Discussion in 'General Issues and Discussion Forum' started by Lee, Apr 1, 2008.

  1. Lee

    Lee Active Member


    Members do not see these Ads. Sign Up.
    Hello,
    Just wondering what clinical examination of 1st metatarsophalangeal joint function is commonly practised out there prior to performing your interventions? For example, do you check passive non-weightbearing maximum toe dorsiflexion prior to fitting an orthosis or doing a cheilectomy, etc? Anyone doing any other clinical tests (along with radiology &/ or gait analysis) ?
    Cheers,
    Lee
     
  2. Non-weightbearing active, passive, resisted movements and accessories. Weightbearing- Jacks. Occasionally- sagittal plane video or O'Brien goniometer during gait.
     
  3. Lee

    Lee Active Member

    Cheers Simon,

    Accessories? Do you mean checking for extra sesamoids or assaulting the joint with hairclips, handbags and suchlike? ;)

    How do the aforementioned clinical tests affect your treatment choice for the patient? For example, the static passive ROM I mentioned previously - if we are to believe Root's book, we need approx 65 degrees dorsiflexion available at the joint for normal dynamic function and this can be judged by performing a non-weightbearing examination. If it's less than 65 degrees, how does this change our treatment? I realise I'm talking about a clinical exam in isolation and many other factors come into play, but what potential treatment options are available for people with 30-65 degrees of dorsiflexion available at the joint in this test? How would your orthosis, surgery, etc... differ in a patient that had >65 degrees dorsiflexion, 30-65 degrees, 0-30 degrees?

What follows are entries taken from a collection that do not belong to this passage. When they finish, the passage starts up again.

# CPC006 PC3 24H-l-sulforophane-10.0

Organism: Homo sapiens
Source: Enrichr library LINCS L1000 Chem Pert
Set type: genes differentially expressed after treatment with a drug or compound
Resource: https://clue.io/

Up-regulated or higher (12):
ADCY2, ERAP1, APC2, ERGIC3, POLD4, LOXL1, PTK2B, SMC1A, SYNGR3, MSX1, FBXO9, BNC2

Down-regulated or lower (27):
- AFM (afamin)
- APMAP (adipocyte plasma membrane associated protein)
- ARHGAP35 (Rho GTPase activating protein 35)
- BRF2 (BRF2 general transcription factor IIIB subunit)
- C6orf62 (chromosome 6 open reading frame 62)
- CAPN9 (calpain 9)
- CCL19 (C-C motif chemokine ligand 19)
- CD163 (CD163 molecule)
- CD164 (CD164 molecule)
- CDC14B (cell division cycle 14B)
- CTSE (cathepsin E)
- EID1 (EP300 interacting inhibitor of differentiation 1)
- ENPP1 (ectonucleotide pyrophosphatase/phosphodiesterase 1)
- GPR161 (G protein-coupled receptor 161)
- HNRNPH2 (heterogeneous nuclear ribonucleoprotein H2)
- IGFALS (insulin like growth factor binding protein acid labile subunit)
- INTS3 (integrator complex subunit 3)
- ITGB4 (integrin subunit beta 4)
- MTCL1 (microtubule crosslinking factor 1)
- NPR2 (natriuretic peptide receptor 2)
- NPRL3 (NPR3 like, GATOR1 complex subunit)
- NUMA1 (nuclear mitotic apparatus protein 1)
- PIN1 (peptidylprolyl cis/trans isomerase, NIMA-interacting 1)
- SHC1 (SHC adaptor protein 1)
- SNX6 (sorting nexin 6)
- SPAG7 (sperm associated antigen 7)
- TRIM2 (tripartite motif containing 2)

    Also, where did you get your O'brien goniometer?

    Lee
     
  4. Asher

    Asher Well-Known Member

    Hi Lee,

    So what you are saying is if there is a structural hallux limitus, what do you do different compared to if there was 65 degrees dorsiflexion.

    I can tell you my thoughts on conservative management:

    If the 1st MPJ is symptomatic, I want to try and get what range we have got to be of good quality. Its not always the case but poor 1st MPJ mechanics (inadequate windlass mechanism) may have been the cause of the hallux limitus. So I try all the things that have been spoken about in depth here on Podiatry Arena, to promote the windlass.

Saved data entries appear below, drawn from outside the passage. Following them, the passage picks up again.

Gene list: EHD2
Species: Homo sapiens
Database: Harmonizome dataset CM4AI KOLF21J CRISPRi Gene Perturbation Atlas
Description: EH-domain containing 2. This gene encodes a member of the EH domain-containing protein family. These proteins are characterized by a C-terminal EF-hand domain, a nucleotide-binding consensus site at the N terminus and a bipartite nuclear localization signal. The encoded protein interacts with the actin cytoskeleton through an N-terminal domain and also binds to an EH domain-binding protein through the C-terminal EH domain. This interaction appears to connect clathrin-dependent endocytosis to actin, suggesting that this gene product participates in the endocytic pathway. [provided by RefSeq, Jul 2008] (NCBI Entrez Gene Database, 30846)
Set type: gene perturbation
Association: gene-gene perturbation associations by differential expression of gene A following perturbation of gene B
Measurement: gene expression by RNA-seq

Increased expression (237):
FAM3D, ZNF503, DNASE1L2, GFRA3, SLC35G5, OR2B6, PNMA5, AZGP1, CYP4A11, PDE7B, FGD2, LRRD1, CD96, SCARA5, KLHL35, PIGR, TSSK4, XPNPEP2, HLF, FOLR1, SLC6A18, SOX6, MBD3L1, DMRTC1B, SIGLEC7,
THEMIS, SERTM1, FAM81B, PASD1, MS4A10, IL33, IL37, TRPM5, ASAH2, RNF39, MPP4, SPACA3, ARSF, CXCL1, NEUROG3, SPDYE11, S100A3, SPINK14, TAS2R13, PRDM12, GYS2, RHAG, CPED1, LRTM3, TBXT,
GBP6, ROPN1B, PROP1, AANAT, CAPN9, VN1R1, ACER1, DNAAF1, CATSPERZ, CFAP206, NFILZ, CPNE8-AS1, C8orf90, SPMIP3, ZNF593OS, H4C14, CALHM4, OR52P1, LHFPL7, GLYATL1B, PDC, MYPN, KCND3, MAL, VSX2,
CLEC3A, CHRD, NXPE2, C4orf17, VIT, CCDC17, ACTL8, SCN10A, SLC22A25, HSPB6, ARL14EPL, TINAG, SMCP, FRK, DDTL, ALG10B, CDKN2C, KLRF1, LYLDT1, LIPJ, ZC3H12D, EHF, CRYBB2, ANKRD61, ANKRD63,
CTRB1, CYP2A6, C2orf66, NMRAL1, CCNI2, CLDN34, CAPSL, EFCC1, NIM1K, SOWAHA, RBMXL3, ALDH3A1, MOBP, RGSL1, SLC6A20, ITGB3, ISL2, DEFA6, C7orf33, KLK15, UTS2R, ANKRD55, PTPN22, CTXN3, CAGE1,
EMP1, KAZALD1, CTSS, GOLGA6B, NLRP14, KCNF1, TREH, NPBWR1, COX6A2, APOH, UNC119B, PRSS55, TMEM255A, TECRL, FUT5, CALML6, IER5L, MC5R, CNR2, DNAJC22, PLA2G2C, MAPK11, EVI2A, SLITRK1, DBX2,
ADAM12, WDFY4, PATE3, APOL3, AMER2, GCGR, TSPAN19, MGP, TBPL2, SLA, EIF4E1B, PRND, ACE, SPDYE2, RBM12, DEDD, CHCT1, RAP1GDS1, SULF2, ZC3HAV1L, OSTN, HRC, ACTN3, C4orf46, MTMR4,
MED26, JAM2, GPHN, ANKS6, PUM1, TMEM45B, DOC2B, ERAS, UTP25, DLL3, VCX, SECISBP2L, RPL27A, GPR87, PIP5K1C, RNF170, ZDHHC18, SMYD4, RTL8B, WDR44, MSL2, NOX3, OR2A14, IRX4, UBA5,
SLC2A7, BZW1, ARMCX1, CPLX2, UHRF1, PRKCA, ZNF280B, NXNL1, CRIP1, CHD5, DNAH1, ZNF292, NUTM1, PLAC8, CLEC4A, DDX43, UMPS, PIK3R3, SLC51A, RAB11B, PLCXD1, VIM, TNFRSF12A, USP40, ACAD10,
CCDC152, TMEM219, RTCB, YEATS2, SULT1A2, UBE2J2, KEL, RAD54L, KDM5C, SPG21, H4C6, IRAG1

Decreased expression (111):
TMEM267, MFAP4, MGMT, ACOT12, JCHAIN, HLA-DPA1, ETV2, KCNMB1, RAMP3, LEP, GALNT9, IL17D, GABRG1, PDGFD, SLC51B, C8orf48, DDIT4L, VSIR, CYP2C8, WDR64, ASB9, WNT16, ZAR1L, PABPC1L2A, S100B,
PLCB2, TLR7, POLR2A, NXPE1, NDRG1, CD1D, PLGLB1, FLRT3, DXO, GPR68, ARHGAP40, NPFFR1, CDH10, XK, CRYBB3, ASPNAT, ZNF284, OR4D1, KBTBD11, MPZL2, CCK, MYL12A, HCLS1, LANCL2, ZNF20,
PPP3R1, REPIN1, WDCP, RNF114, TTC14, ZNF141, NUDT13, RFK, ANKRD31, C5orf47, H2BC17, TARS2, EPB41, CTSO, CCDC82, AGRN, RBM38, ERCC5, SYT3, CEP128, IL1RAP, ARFGEF2, ETV1, COQ3, CRABP1,
LAMA3, OPN1SW, OBI1, MIMS2, UBL7, PRPSAP1, CNOT3, ALOX12B, PDE7A, PSTPIP2, PCDHB5, NBPF20, RBAK, DUSP12, PSMB10, SEPTIN9, RAPGEF5, APLN, SMPD2, SLC6A15, DENND2B, COX17, PRR19, PDE6G, LRRC26,
NPIPB15, SPNS2, NPAS3, PDCL2, LECT2, FXN, PDE4A, MOB4, CTDNEP1, ERCC8, ALG14
Gene set: CPC013 A375 6H-geldanamycin-10.0
Species: Homo sapiens
Database: Enrichr library LINCS L1000 Chem Pert
Set type: genes differentially expressed after treatment with a drug or compound
Resource: https://clue.io/

Up-regulated or higher (63):
EML3, CALCRL, BATF, C6orf47, ATP11B, DR1, ERLIN1, DICER1, ACO2, BRD3OS, HNRNPH2, DST, IL16, DUSP22, LHX1, ESR1, HADH, ANAPC5, AGO2, C2CD2L, HESX1, RETREG2, ZNF586, RPA2, PHGDH,
MELK, AURKA, ADRA1A, CXCL10, SOX11, MARS1, ASIC2, PKP3, PLS1, ANGPT2, PTK2B, FERMT2, MPC2, CALM1, DKK3, CFH, APAF1, DSG2, BTBD7, PRAF2, VPS26C, BSPRY, COPS8, CRH, BNIP3,
ITSN1, CCDC144A, MAN2B1, ETF1, ITIH3, GABBR1, CYP51A1, HSP90B1, LSM14A, NPY, MTF2, JUN, ABR

Down-regulated or lower (25):
- HUNK (hormonally up-regulated Neu-associated kinase)
- HTR2C (5-hydroxytryptamine receptor 2C)
- AMDHD2 (amidohydrolase domain containing 2)
- NR4A3 (nuclear receptor subfamily 4 group A member 3)
- CARMIL1 (capping protein regulator and myosin 1 linker 1)
- ZMYM2 (zinc finger MYM-type containing 2)
- SESN1 (sestrin 1)
- CXCR4 (C-X-C motif chemokine receptor 4)
- PSMD2 (proteasome 26S subunit ubiquitin receptor, non-ATPase 2)
- ASAP2 (ArfGAP with SH3 domain, ankyrin repeat and PH domain 2)
- HLA-DMA (major histocompatibility complex, class II, DM alpha)
- GP2 (glycoprotein 2)
- CLDN11 (claudin 11)
- PTPN1 (protein tyrosine phosphatase non-receptor type 1)
- CHD7 (chromodomain helicase DNA binding protein 7)
- PCLAF (PCNA clamp associated factor)
- CCDC81 (coiled-coil domain containing 81)
- BTK (Bruton tyrosine kinase)
- CBS (cystathionine beta-synthase)
- ELAC2 (elaC ribonuclease Z 2)
- LINC01565 (long independently transcribed non-coding RNA 1565)
- HS3ST1 (heparan sulfate-glucosamine 3-sulfotransferase 1)
- NOX4 (NADPH oxidase 4)
- SMYD3 (SET and MYND domain containing 3)
- HTR3A (5-hydroxytryptamine receptor 3A)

    I am mindful though that producing better windlass function means demanding more 1st MPJ dorsiflexion (plantarflexion of 1st metatarsal / dorsiflexion of proximal phalanx) and can sometimes make the symptoms worse. So I always have a bit of a trial to see which way its going to go. I guess it depends on what range of 1st MPJ dorsiflexion you have got to work with and the degree of degenerative change at the joint. When there is very little or no dorsiflexion range, I'm not looking to get the windlass working basically because it can't. Actually preventing any 1st MPJ dorsiflexion may be the aim.

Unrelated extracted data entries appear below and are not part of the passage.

Organism: Mus musculus
Source: KnockTF
Method: differential expression after knockdown or knockout of a transcription factor or cofactor; direction is not given

Most changed genes, in the source's order (200):
Clec12a, Fam181a, Or10d5j, Psg26, Or52e5, Or7a40, Mageb18, Or10ab4, Serpina1f, Akr1c19, Dapl1, Ndufc2, Trim41, Stc1, Sun3, Zscan4f, Adam24, Rps7, Rraga, Asphd2, Sh2b1, Zscan4e, Bap1, BC029722, 5830417I10Rik,
Unk, Eif4g2, Birc2, Or7g28, Nes, Coro2b, 1700123O20Rik, Zfc3h1, Ldb1, Rgs10, Eif2b1, Sytl5, Ankrd13a, 2310057M21Rik, Fpr-rs4, Zfp292, Rpl41, Mael, Sdhd, Necap2, Tubb3, Stxbp6, Stmn4, Gykl1, Adad2,
Slc25a37, Slc25a13, Foxb1, Actr10, Golm1, Ripply3, Gba1, Zswim2, Cox6c, Tnfaip8l1, Reep1, Ttc36, Tbx19, Gjc3, Alyreffm10, Art5, Bcat2, Fance, Gm13043, Pofut4, 1110019D14Rik, Rhof, Slc75a1, Syt10, Sp3,
Glce, Ms4a2, Rbm15, Or5t15, Tfap2c, Bnc1, Ifnar2, Sh3bp4, Reg4, Wipf2, Fh1, AF067061, Cd5l, A830052D11Rik, Prm1, Lrrc1, Nkx2-9, Zxda, Orc2, Akr1b10, Smc3, Atcay, Sall3, Noazfp, Gkn1,
Hexb, Cpeb1, Mafb, Tagln, Rmnd5b, Zscan4a, Gpr39, Fstl5, Eppk1, Rhoc, Msantd5f1, Sohlh2, Rgl3, Kcnk5, Msantd5f7, Zfp664, Gkap1, Fam50a, Cldn1, Pard3b, Socs7, Vmn1r61, 4931402G19Rik, Pomc, Sod2,
Zfr2, Zscan4c, BC039771, A630023A22Rik, Cdh22, B2m, Mat2a, Zcchc8, Ntaq1, Acta1, Pdzd4, Gdap1l1, Or2y3, Dux, Abcb1b, Plekha3, Qtman, Wfdc2, Abhd11, Krtap4-1, Tab1, Tdpoz2, Zdhhc3, Gpn1, Grid1,
Cd3d, Rnf220, Myl3, 4930544M13Rik, Ss18, Camk1g, Gng8, Tmem92, Snhg6, Sel1l2, St3gal5, Ppp1r17, Or6c66b, Agmo, Pla1a, Acta2, Lypd2, Cyb561d2, Arhgef26, 2410137M14Rik, Rpn1, Foxc2, Als2, Rhox2c, Alyreffm9,
Lrrc59, Wnt10a, Dgat2l6, Glis2, Tmem53, Apobec2, Gsx1, Dhrs9, Pcdhb8, Pknox1, Selenbp1, Zcchc3, Arnt2, Cftr, Tbx4, Pmfbp1, Cdhr1, Sp5, Mon1a, Tas2r126, Calml4, Slc41a1, Lxn, Cpa3, Serbp1

Perturbed factor: Smarca4 (DataSet_11_225)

    The same goes for when the 1st MPJ isn't symptomatic - so either treating a symptom elsewhere (which will often involve maximising function of the 1st MPJ) or treating the asymptomatic structural hallux limitus with the intention of trying to halt its progression - I have the same things in mind.

    Rebecca
     
  5. Lee

    Lee Active Member

    Thanks for the reply Rebecca,

    Regarding the above quote - sort of. I'm interested in the variety of different clinical tests of 1st MPJ (and 1st Ray) function (both weightbearing and non-weightbearing, static and dynamic) and their bearing on what we actually endup doing to our symptomatic patients, and most importantly - why? If we take the 65 degrees dorsiflexion chestnut - we use a simple test of maximum dorsiflexion available in a static examination, non-weightbearing and conclude that if the patient in front of us has more than 65 degrees available in this condition, they will have normal dynamic function at the joint. If any limitation in dorsiflexion occurs dynamically, this is classed as functional hallux limitus. So our treatment of the patient is then affected by this examination, in combination with our dynamic assessment, whereby we attempt to address whatever factor is contributing to the altered dynamic function of the joint. For example, you might prescribe an orthosis with a first ray cut out, kinetic wedge, etc... in order to address this factor that would then have a positive result on the amount of dorsiflexion available at the 1st MPJ and restore normal function.

    For the surgeons out there - what clinical tests do you use in your pre-op work up? Maximum dorsiflexion non-weightbearing? How about other tests, also in hallux valgus (track bound or concertina tests for example)?

    Is anyone using these 'objective' measures of joint function as an outcome measure? It's obvious that we all attempt to attain symptomatic relief, but any biomechanics or surgery text you read will extoll the virtues of improving function via each intervention as well. I'd like to know how everyone assesses this function pre and post intervention and how we can improve these measurements and potentially the interventions.

    Lee
     
  6. Scorpio622

    Scorpio622 Active Member

    Things I commonly do:

    1) Observe and sometimes measure maximum passive dorsiflexion with metatarsal loaded and unloaded- noting difference for obvious reasons.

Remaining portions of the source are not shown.